Nonparametric estimation of service time distribution in the $M/G/\infty$ queue and related estimation problems

TL;DR

This paper develops a nonparametric estimator for the service time distribution in an $M/G/\infty$ queue based on incomplete queue-length data, demonstrating its near-optimal accuracy and relating it to covariance function derivative estimation.

Contribution

It introduces a new estimator for the service time distribution in $M/G/\infty$ queues and proves its rate optimality through minimax risk bounds.

Findings

The estimator achieves near-optimal accuracy.

Lower bounds confirm the estimator's rate optimality.
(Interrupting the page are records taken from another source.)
Fatty acid oxidation in Salmonella enterica subsp enterica serovar Enteritidis str CDC 2010K 0899
Subsystem of AGORA2 Salmonella enterica subsp enterica serovar Enteritidis str CDC 2010K 0899, a genome-scale metabolic model of Salmonella enterica subsp enterica serovar Enteritidis str CDC 2010K 0899, version 2.01. It holds 10 reactions and 7 genes.

1. acetyl-CoA C-acyltransferase (butanoyl-CoA) (r), EC 2.3.1.16
   Acetyl-CoA + Butanoyl-CoA <-> 3-Oxohexanoyl-CoA + CoA  (cytosol)
   Genes: (SEEE0899_RS24395 or SEEE0899_RS26910) or (SEEE0899_RS26910 or SEEE0899_RS24395 or SEEE0899_RS41335)

2. acetyl-CoA C-acyltransferase (hexanoyl-CoA) (r), EC 2.3.1.16
   Acetyl-CoA + Hexanoyl-CoA (n-C6:0CoA) <-> 3-Oxooctanoyl-CoA + CoA  (cytosol)
   Genes: SEEE0899_RS24395 or SEEE0899_RS26910

3. acetyl-CoA C-acyltransferase (octanoyl-CoA) (r), EC 2.3.1.16
   Acetyl-CoA + Octanoyl-CoA (n-C8:0CoA) <-> 3-Oxodecanoyl-CoA + CoA  (cytosol)
   Genes: SEEE0899_RS26910 or SEEE0899_RS24395

4. acetyl-CoA C-acyltransferase (decanoyl-CoA) (r), EC 2.3.1.16
   Acetyl-CoA + Decanoyl-CoA (n-C10:0CoA) <-> 3-Oxododecanoyl-CoA + CoA  (cytosol)
   Genes: SEEE0899_RS24395 or SEEE0899_RS26910

5. acetyl-CoA C-acyltransferase (dodecanoyl-CoA) (r), EC 2.3.1.16
   Acetyl-CoA + Dodecanoyl-CoA (n-C12:0CoA) <-> 3-Oxotetradecanoyl-CoA + CoA  (cytosol)
   Genes: SEEE0899_RS24395 or SEEE0899_RS26910

6. acetyl-CoA C-acyltransferase (tetradecanoyl-CoA) (r), EC 2.3.1.16
   Acetyl-CoA + Tetradecanoyl-CoA (n-C14:0CoA) <-> 3-oxopalmitoyl-CoA(4-) + CoA  (cytosol)
   Genes: SEEE0899_RS26910 or SEEE0899_RS24395

7. Acetyl Coenzyme A Acp Transacylase, EC 2.3.1.38
   acyl carrier protein + Acetyl-CoA <-> Acetyl-ACP + CoA  (cytosol)
   Genes: SEEE0899_RS34735 and SEEE0899_RS34755

8. Butyrobetainyl-CoA conversion to crotonobetainyl-CoA
   gamma-butyrobetainyl-CoA + NAD+ <-> crotonobetainyl-CoA + H+ + NADH  (cytosol)

9. crotonobetainyl-CoA: carnitine CoA transferase, EC 2.8.3.21
   L-Carnitine + crotonobetainyl-CoA <-> L-Carnitinyl-CoA + crotonobetaine  (cytosol)
   Genes: SEEE0899_RS27975

10. Malonyl Coenzyme A-Acp Transacylase, EC 2.3.1.85
   acyl carrier protein + Malonyl-CoA <-> CoA + Malonyl-[acyl-carrier protein]  (cytosol)
   Genes: SEEE0899_RS34740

The problem relates to covariance derivative estimation.

Abstract

The subject of this paper is the problem of estimating service time distribution of the $M/G/\infty$ queue from incomplete data on the queue. The goal is to estimate $G$ from observations of the queue--length process at the points of the regular grid on a fixed time interval. We propose an estimator and analyze its accuracy over a family of target service time distributions. The original $M/G/\infty$ problem is closely related to the problem of estimating derivatives of the covariance function of a stationary Gaussian process. We consider the latter problem and derive lower bounds on the minimax risk. The obtained results strongly suggest that the proposed estimator of the service time distribution is rate optimal.